A similar approach was taken by Waag who made use of the BAG open data on buildings for the whole of the The Netherlands.
I wondered if it was possible to use MapCSS styling within OverpassTurbo to create a simple way to achieve the same effect. After a bit of experimentation I was able to do this. I used Dutch localities as test areas as all buildings have been imported from BAG and therefore have start_date tags in a consistent format (“yyyy”). I also looked at other places with some buildings (usually those with a heritage protection) have start_date tags.
A couple of things I found:
- Tagged nodes (e.g., entrances) on a building outline got the default render. It was therefore necessary to have a MapCSS rule which makes all nodes have 100% transparency.

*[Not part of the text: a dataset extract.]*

Genes: Hsero_0671, Hsero_2956, Hsero_2195, MetaCyc_GCTT_671_MONOMER, Hsero_3920, MetaCyc_GCTT_3920_MONOMER, Hsero_0472, Hsero_2663, Hsero_0380, Hsero_0381, Hsero_3258, Hsero_3286, MetaCyc_GCTT_4164_MONOMER, MetaCyc_GCTT_4776_MONOMER, MetaCyc_GCTT_3286_MONOMER, Hsero_3557, MetaCyc_GCTT_3557_MONOMER, Hsero_1177, Hsero_2221, Hsero_0415, MetaCyc_GCTT_1177_MONOMER, Hsero_0633, MetaCyc_GCTT_633_MONOMER, MetaCyc_GCTT_415_MONOMER, Hsero_0686, MetaCyc_GCTT_686_MONOMER, Hsero_0673, MetaCyc_GCTT_673_MONOMER, Hsero_1755, Hsero_0309, Hsero_2541, MetaCyc_GCTT_602_MONOMER, Hsero_0301, MetaCyc_GCTT_301_MONOMER, MetaCyc_GCTT_504_MONOMER, Hsero_0105, Hsero_0106, Hsero_0140, Hsero_2129, Hsero_0002, Hsero_0454, Hsero_0593, Hsero_1449, Hsero_2600, Hsero_3415, Hsero_3571, Hsero_3681, MetaCyc_GCTT_2956_MONOMER, MetaCyc_GCTT_380_MONOMER, MetaCyc_GCTT_381_MONOMER, Hsero_1171, MetaCyc_GCTT_1171_MONOMER, MetaCyc_GCTT_3172_MONOMER, Hsero_2943, MetaCyc_GCTT_2943_MONOMER, Hsero_2962, Hsero_4237, Hsero_0385, MetaCyc_GCTT_2962_MONOMER, Hsero_4254, MetaCyc_GCTT_4254_MONOMER, Hsero_3931, MetaCyc_GCTT_3931_MONOMER, Hsero_2205, MetaCyc_GCTT_2205_MONOMER, MetaCyc_GCTT_2264_MONOMER, Hsero_0044, Hsero_0509, Hsero_2206, Hsero_2235, MetaCyc_GCTT_2206_MONOMER, MetaCyc_GCTT_44_MONOMER, MetaCyc_GCTT_509_MONOMER, MetaCyc_GCTT_2235_MONOMER, MetaCyc_GCTT_4065_MONOMER, MetaCyc_GCTT_4203_MONOMER, MetaCyc_GCTT_4392_MONOMER, MetaCyc_GCTT_4804_MONOMER, Hsero_2130, MetaCyc_GCTT_2130_MONOMER, Hsero_3265, MetaCyc_GCTT_3265_MONOMER, Hsero_1264, Hsero_4719, Hsero_4720, Hsero_4721, MetaCyc_GCTT_4719_MONOMER, MetaCyc_GCTT_4720_MONOMER, MetaCyc_GCTT_4721_MONOMER, MetaCyc_GCTT_4722_MONOMER, MetaCyc_GCTT_4723_MONOMER, Hsero_4257, Hsero_3253, Hsero_1891, MetaCyc_GCTT_1891_MONOMER, Hsero_1973, MetaCyc_GCTT_1973_MONOMER, MetaCyc_GCTT_2128_MONOMER, Hsero_0471, MetaCyc_GCTT_471_MONOMER, Hsero_3102, Hsero_3103, MetaCyc_GCTT_3102_MONOMER, MetaCyc_GCTT_3103_MONOMER, Hsero_3262, Hsero_3263, MetaCyc_GCTT_3262_MONOMER, MetaCyc_GCTT_3263_MONOMER, MetaCyc_GCTT_3264_MONOMER, Hsero_2241, MetaCyc_GCTT_2241_MONOMER, Hsero_2134, Hsero_4185, MetaCyc_GCTT_4185_MONOMER, Hsero_1782, MetaCyc_GCTT_3221_MONOMER, MetaCyc_GCTT_3613_MONOMER, MetaCyc_GCTT_3027_MONOMER, Hsero_0675, MetaCyc_GCTT_675_MONOMER, Hsero_0674, MetaCyc_GCTT_674_MONOMER, MetaCyc_GCTT_618_MONOMER, MetaCyc_GCTT_4429_MONOMER, MetaCyc_GCTT_357_MONOMER, MetaCyc_GCTT_839_MONOMER, MetaCyc_GCTT_1133_MONOMER, MetaCyc_GCTT_1566_MONOMER, MetaCyc_GCTT_1612_MONOMER, MetaCyc_GCTT_2966_MONOMER, MetaCyc_GCTT_3153_MONOMER, MetaCyc_GCTT_3180_MONOMER, MetaCyc_GCTT_3555_MONOMER, MetaCyc_GCTT_3860_MONOMER, MetaCyc_GCTT_996_MONOMER, MetaCyc_GCTT_997_MONOMER, MetaCyc_GCTT_3105_MONOMER, MetaCyc_GCTT_366_MONOMER, MetaCyc_GCTT_2942_MONOMER, MetaCyc_GCTT_695_MONOMER

Subsystem: Purine metabolism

- Rules of the form [year<1925][year>=1950] didn’t seem to work as expected. Instead I relied on a single predicate and ordering the rendering rules so that the rule finding the oldest building is the topmost.
- I couldn’t find a way to both use the date() parsing function in Overpass and retain the original geometry. This is a shame because it should handle cases such as “c1860”, “1861-1862” and “1861-07-14” which a simple-minded approach does not.

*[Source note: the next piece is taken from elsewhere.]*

[Related pathways]
* Glycolysis / Gluconeogenesis; Citrate cycle (TCA cycle); Pentose phosphate pathway; Pentose and glucuronate interconversions; Fructose and mannose metabolism; Galactose metabolism; Ascorbate and aldarate metabolism; Fatty acid biosynthesis; Fatty acid degradation; Ubiquinone and other terpenoid-quinone biosynthesis; Oxidative phosphorylation; Arginine biosynthesis; Purine metabolism; Pyrimidine metabolism; Alanine, aspartate and glutamate metabolism; Glycine, serine and threonine metabolism; Monobactam biosynthesis; Cysteine and methionine metabolism; Valine, leucine and isoleucine degradation; Valine, leucine and isoleucine biosynthesis; Lysine biosynthesis; Lysine degradation; Arginine and proline metabolism; Carbapenem biosynthesis; Histidine metabolism; Tyrosine metabolism; Phenylalanine metabolism; Chlorocyclohexane and chlorobenzene degradation; Benzoate degradation; Fluorobenzoate degradation; Tryptophan metabolism; Phenylalanine, tyrosine and tryptophan biosynthesis; Novobiocin biosynthesis; Phenazine biosynthesis; beta-Alanine metabolism; Taurine and hypotaurine metabolism; Selenocompound metabolism; Cyanoamino acid metabolism; D-Amino acid metabolism; Glutathione metabolism; Starch and sucrose metabolism; Other glycan degradation; Amino sugar and nucleotide sugar metabolism; Streptomycin biosynthesis; Polyketide sugar unit biosynthesis; Acarbose and validamycin biosynthesis; Lipopolysaccharide biosynthesis; O-Antigen nucleotide sugar biosynthesis; O-Antigen repeat unit biosynthesis; Exopolysaccharide biosynthesis; Peptidoglycan biosynthesis; Teichoic acid biosynthesis; Glycerolipid metabolism; Inositol phosphate metabolism; Glycerophospholipid metabolism; Ether lipid metabolism; alpha-Linolenic acid metabolism; Pyruvate metabolism; Dioxin degradation; Xylene degradation; Toluene degradation; Chloroalkane and chloroalkene degradation; Naphthalene degradation; Aminobenzoate degradation; Glyoxylate and dicarboxylate metabolism; Nitrotoluene degradation; Propanoate metabolism; Styrene degradation; Butanoate metabolism; C5-Branched dibasic acid metabolism; One carbon pool by folate; Methane metabolism; Thiamine metabolism; Riboflavin metabolism; Vitamin B6 metabolism; Nicotinate and nicotinamide metabolism; Pantothenate and CoA biosynthesis; Biotin metabolism; Lipoic acid metabolism; Folate biosynthesis; Atrazine degradation; Porphyrin metabolism; Terpenoid backbone biosynthesis; Pinene, camphor and geraniol degradation; Nitrogen metabolism; Sulfur metabolism; Caprolactam degradation; Degradation of flavonoids; Biosynthesis of various plant secondary metabolites; Biosynthesis of unsaturated fatty acids; Biosynthesis of siderophore group nonribosomal peptides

All of these may just because I’m not familiar enough with these aspects.
Once I had some basic principles worked out, a big bonus was that the Waag Carto-CSS style sheet is available on Github, so I was able to copy both the precise colours they used and the date ranges. The resulting Overpass-Turbo query used to generate the map at the head of the post is here. Note that I used the Carto-DB dark tiles to provide a sufficiently dark background, and you need to be sufficiently zoomed in to see all buildings (if small POIs are not shown as points).